Смеющаяся Тьма (Громова) - страница 20

Когда отца не стало, книги стали возбуждать во мне чувство, близкое к ненависти. Теперь, когда я читал, я думал, что в этом мире на моем месте должен был оказаться другой человек — он смог бы достичь большего и получать от жизни больше впечатлений. Тогда бы моя жизнь как-то выровнялась, выправилась, обрела будущее. Или на месте этого мира должен был оказаться какой-то другой мир — тогда бы в нем было место для меня настоящего, такого, каким я хотел и мог быть на самом деле, каким я уже был где-то в глубине своей души — той личностью, о которой я даже боялся думать…

Той личностью, что промелькнула в видении, навеянном Хельгой.

Да, я почти ненавидел книги. Но я все равно читал. Не мог не читать.

Дед Симеон говорил что-то еще. Сейчас это было именно тем, что мне требовалось: иллюзией, будто бы ничего не происходит. Хотя я толком не мог сказать, что происходит, я не мог даже доказать этого, ничего не получалось сделать с этим жутковатым ощущением: будто бы на картинку реальности капнули водой и краски потихоньку поплыли.

Погостив у соседа, я вернулся к себе и взялся за уроки. Пусть я больше не ходил в школу, но у меня были книги, по которым я мог заниматься, и я старался заниматься, когда была возможность. Ведь, что бы дед Симеон ни говорил, это в дальнейшем могло помочь мне достичь большего. Но дело не спорилось: чем старательнее я вдумывался в задания, тем меньше понимал, о чем в нем идет речь. Смыслы слов ускользали от меня. Я думал о Хельге.

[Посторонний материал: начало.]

Reactions with no subsystem in Rickettsia japonica
Subsystem of 35790.36 (emmamglass/PATHGENN), a genome-scale metabolic model of Rickettsia japonica. It holds 36 reactions and 51 genes.

1. Cytochrome C Oxidase (rxn33884_c), EC 1.7.2.1, 1.9.3.1
   O2 + 4 Cytochrome c2+ + 4 H+ <=> 4 Cytochrome c3+ + 2 H2O  (cytosol)
   Genes: rja:RJP_0437 or rhe:Rh054_01410 or rhj:HZY79_01585 or hhy:Halhy_4875 or sva:SVA_0253 or rja:RJP_0436

2. ATP:adenylylsulfate 3'-phosphotransferase (rxn03372_c), EC 2.7.1.25
   Adenylylselenate + ATP <=> 3'-Phosphoadenylylselenate + ADP + H+  (cytosol)
   Genes: pmob:HG718_01310 or bsym:CIT39_26695 or sno:Snov_3279 or bju:BJ6T_83700

3. N-Acetylmuramoyl-Ala amidohydrolase (rxn02875_c), EC 3.5.1.28
   N-Acetylmuramoyl-Ala + H2O <=> N-Acetyl-D-muramoate + L-Alanine  (cytosol)
   Genes: rja:RJP_0391 or etc:ETAC_14670 or bacw:QR42_05990 or lbm:DS830_02610

4. [enzyme]-S-sulfanylcysteine:tRNA-uridine sulfurtransferase(ATP-hydrolysing) (rxn14132_c), EC 2.8.1.4
   tRNA uridine + C15812 + ATP <=> tRNA containing s2U + AMP + C15811 + PPi  (cytosol)
   Genes: rsv:Rsl_485 or rrd:RradSPS_1358

5. Monocarboxylic acid amide amidohydrolase (rxn06522_c), EC 3.5.1.4
   Monocarboxylic acid amide + H2O <=> Carboxylic acid + NH3  (cytosol)
   Genes: lagg:B0E33_10030 or vei:Veis_0353

6. NADH:(quinone-acceptor) oxidoreductase (rxn06429_c), EC 1.6.5.2
   Vitamin K + NADH + H+ <=> Reduced Vitamin K + NAD  (cytosol)
   Genes: rmo:MCI_01740 or rfe:RF_0372 or dat:HRM2_16600

7. 4-(phosphonooxy)threonine:NAD oxidoreductase (rxn11663_c), EC 1.1.1.262
   NAD + 4-(Phosphonooxy)-threonine => NADH + CO2 + 3-Amino-2-oxopropyl phosphate  (cytosol)
   Genes: rhj:HZY79_12550

8. Cyanoglycoside glucohydrolase (rxn32425_c), EC 3.2.1.21
   Cyanoglycoside + H2O <=> Cyanohydrin + D-Glucose  (cytosol)
   Genes: rja:RJP_0811

9. Dihydrolipoamide Dehydrogenase (rxn38078_c), EC 1.8.1.4
   Dihydrolipoamide + NAD <=> NADH + H+ + Lipoamide  (cytosol)
   Genes: rja:RJP_0916 or rja:RJP_0556

10. PYRUVATEDECARB-RXN (rxn38276_c), EC 1.2.4.1
   Lipoamide + Pyruvate + H+ => S-Acetyldihydrolipoamide + CO2  (cytosol)
   Genes: rja:RJP_0278 or rja:RJP_0277

11. 3-Methyl-2-Oxobutanoate:Lipoamide Oxidoreductase(Decarboxylating And Acceptor-2-Methylpropanoylating) (rxn30541_c), EC 1.2.4.4
   3-Methyl-2-oxobutanoate + H+ + Lipoamide => S-(2-Methylpropionyl)-dihydrolipoamide + CO2  (cytosol)
   Genes: sta:STHERM_c19760

12. 2-oxoisovalerate dehydrogenase, putative / 3-methyl-2-oxobutanoate dehydrogenase, putative / branched-chain alpha-keto acid dehydrogenase E1 alpha subunit, putative (rxn31250_c), EC 1.2.4.4
   2-Oxo-3-methylvalerate + H+ + Lipoamide <=> S-(2-Methylbutanoyl)-dihydrolipoamide + CO2  (cytosol)
   Genes: sta:STHERM_c19760

13. (FeFe)-hydrogenase (rxn35454_c), EC 1.12.7.2, 1.12.99.-
   2 Reducedferredoxin + 2 H+ <=> 2 Oxidizedferredoxin + H2  (cytosol)
   Genes: emi:Emin_1130 or atm:ANT_22050

14. tRNA-guanine:queuine tRNA-ribosyltransferase (rxn06485_c), EC 2.4.2.29
   Base Q + tRNA guanine <=> tRNA queuine + Guanine  (cytosol)
   Genes: rja:RJP_0820 or psf:PSE_3210

15. Udp-N-Acetyl-D-Galactosamine:D-Glucuronyl-N-Acetyl-1,3-Beta-D-Galactosaminylproteoglycan Beta-1,4-N-Acetylgalactosaminyltransferase (rxn06741_c), EC 2.4.1.175
   D-Glucuronyl-N-acetyl-1,3-beta-D-galactosaminylproteoglycan + UDP-N-acetyl-D-galactosamine <=> N-Acetyl-beta-D-galactosaminyl-1,4-beta-D-glucuronyl-N-acetyl-1,3- beta-D-galactosaminylproteoglycan + UDP  (cytosol)
   Genes: this:HZT40_01845

16. CTP:tRNA cytidylyltransferase (rxn16221_c), EC 2.7.7.72
   tRNA with a 3' cytidine + CTP <=> tRNA with a 3' CC + PPi + H+  (cytosol)
   Genes: cob:COB47_0874

17. ATP:tRNA adenylyltransferase (rxn16223_c), EC 2.7.7.72
   tRNA with a 3' CC + ATP <=> tRNA with a 3' CCA end + PPi + H+  (cytosol)
   Genes: cob:COB47_0874

18. 3'(2'),5'-BISPHOSPHATE-NUCLEOTIDASE-RXN (rxn32810_c), EC 3.1.3.7
   H2O + Adenosine 3-5-bisphosphate => Phosphate + AMP  (cytosol)
   Genes: rja:RJP_0317 or dat:HRM2_10850

19. 1.3.1.10-RXN (rxn37889_c), EC 1.3.1.104, 1.3.1.39
   Acyl-[acyl-carrier protein] + NADP <=> trans-2,3-Dehydroacyl-[acyl-carrier protein] + NADPH + H+  (cytosol)
   Genes: rja:RJP_0389

20. Aconitate Hydratase, Glyoxysome (rxn35518_c), EC 4.2.1.3
   Citrate <=> Isocitrate  (cytosol)
   Genes: rja:RJP_0910

21. rxn03431 (rxn03431_c), EC 1.1.2.8
   NA 1986 + Pyrroloquinoline-quinone => PQQH2 + 2-Propyn-1-al  (cytosol)
   Genes: ptx:ABW99_14000

22. Protein N6 Octanoyl Lysine Sulfur Sulfurtransferase (rxn31528_c)
   2 S + S-Adenosyl-L-methionine + Protein N6-(octanoyl)lysine <=> 5'-Deoxyadenosine + Protein N6-(lipoyl)lysine + L-Methionine + H+  (cytosol)
   Genes: rja:RJP_0844

23. Pled (rxn26310_c), EC 2.7.7.65
   2 GTP <=> 2 PPi + 2 H+ + cdiGMP  (cytosol)
   Genes: rja:RJP_0251 or kst:KSMBR1_1896 or mev:Metev_1159

24. Phosphodiesterase (Misleading) (rxn26073_c), EC 3.1.4.52
   cdiGMP + H2O <=> 5'-Phosphoguanylyl(3'->5')guanosine + H+  (cytosol)
   Genes: keu:S101446_00590

25. 4a-hydroxytetrahydrobiopterin hydro-lyase (rxn03236_c), EC 4.2.1.96
   4a-Hydroxytetrahydrobiopterin <=> Dihydrobiopterin + H2O  (cytosol)
   Genes: rhe:Rh054_01815

26. Atp:L-Selenomethione S-Adenosyltransferase (rxn03264_c), EC 2.5.1.6
   H2O + ATP + Selenomethionine <=> Se-Adenosylselenomethionine + Phosphate + PPi + H+  (cytosol)
   Genes: ras:RAS_13420 or rau:MC5_01805

27. ATP:N-acetyl-D-glucosamine 1-phosphotransferase (rxn15882_c), EC 2.7.1.162
   N-Acetyl-beta-D-glucosamine + ATP <=> 2-acetamido-2-deoxy-1-O-phosphonato-alpha-D-glucopyranose + ADP + H+  (cytosol)
   Genes: btr:BT_0030

28. Udp Glucose Nad 6 Oxidoreductase (rxn31394_c)
   H2O + NAD + UDP-glucose => NADH + 4 H+ + UDPglucuronate  (cytosol)
   Genes: rja:RJP_0892

29. Alpha-D-Glucuronate:N-Acetyl-Beta-D-Galactosaminyl-(1->4)-Beta-D-Glucuronosyl-Proteoglycan 3-Beta-Glucuronosyltransferase (rxn07241_c), EC 2.4.1.226
   N-Acetyl-beta-D-galactosaminyl-(1->4)-beta-D- glucuronosylproteoglycan + UDPglucuronate <=> beta-D-Glucuronosyl-(1->3)-N-acetyl-beta-D-galactosaminyl-(1->4)- beta-D-glucuronosylproteoglycan + UDP  (cytosol)
   Genes: this:HZT40_01845

30. Se-Adenosylselenohomocysteine hydrolase (rxn03378_c), EC 3.3.1.1
   Se-Adenosylselenohomocysteine + H2O <=> Selenohomocysteine + Adenosine  (cytosol)
   Genes: stl:stu0293

31. Plastoquinol:oxidized-plastocyanin oxidoreductase (rxn12059_c), EC 1.10.9.1
   Plastoquinol-9 + 2 Oxidized plastocyanin <=> Plastoquinone A + 2 Reduced plastocyanin + 2 H+  (cytosol)
   Genes: thn:NK55_11380

32. Plastoquinol:oxidized-plastocyanin oxidoreductase (rxn11995_c), EC 1.10.9.1
   Plastoquinol-1 + 2 Oxidized plastocyanin <=> Plastoquinone-1 + 2 H+ + 2 Reduced plastocyanin  (cytosol)
   Genes: thn:NK55_11380

33. Biomass Reaction (biomass_GmNeg)
   0.4 Protein biosynthesis + 0.15 RNA transcription + 0.05 DNA replication + 0.05 Lipid + 0.2 Cofactor Pool + 20 H2O + 20 ATP => Biomass + 20 ADP + 20 Phosphate  (cytosol)

34. rxn46745_c, EC 1.16.3.3
   4 H2O + 2 O2 + 4 Mn2+ => 4 Manganese(IV) oxide + 8 H+  (cytosol)

35. Lumped reaction for synthesis of pime (rxn10008_c)
   2 H2O + Pyruvate + Oxaloacetate + H+ => 3 O2 + Pimelate  (cytosol)

36. Aldehyde Dehydrogenase [Nad(P)+] (rxn36496_c), EC 1.2.1.5
   H2O + NADP + 6 H+ + alpha-Tolualdehyde => octanoate + NADPH  (cytosol)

Существует она или нет? О чем она говорила? Можно ли ей верить?..

А что, если попробовать ее поискать прямо сейчас?

Меня изнутри обдало странноватым холодком. Захлопнув книгу, я оделся и вышел на улицу. Не прошло и часа, как я был на том самом перекрестке, где увидел Хельгу первый раз. Перекресток был самый обычный: по улицам проносились экипажи, шли по своим делам нечастые прохожие. Хельги, разумеется, видно не было.

Побродив по улицам без цели, я вернулся домой. Чувствуя себя не столько усталым, сколько обманутым, вытянулся на постели. Я вспомнил о том, что завтра встречаюсь с Руной, и мне захотелось придумать с десяток каких-нибудь глупых причин, чтобы не видеться с ней.

Как-то незаметно закончился день, наступил вечер. Стемнело. Ко мне зашла мама, она позвала меня ужинать. После ужина она взялась за шитье, а я перебрался в гостиную и с книгой устроился на диване. Я пытался читать. Но книга, всегда служившая мне убежищем от всего мира — да, порой ненавистным убежищем, ну и что? — на этот раз будто бы отталкивала меня. Подняв глаза от страницы, за окном, которое мама забыла зашторить, я увидел темноту — и едва различимые, хрупкие контуры интерьера, и профиль склонившейся над шитьем матери, и блеклое отражение своего собственного лица с темными пятнами вместо глаз. Не знаю, как так получилось, но передо мной вдруг предстала вся моя жизнь — такой, какая она есть, и стало невыносимо больно и обидно, хотя не из-за чего, ну вот совершенно не из-за чего было расстраиваться. Сотни, тысячи, миллионы ведь так живут. Это — нормально.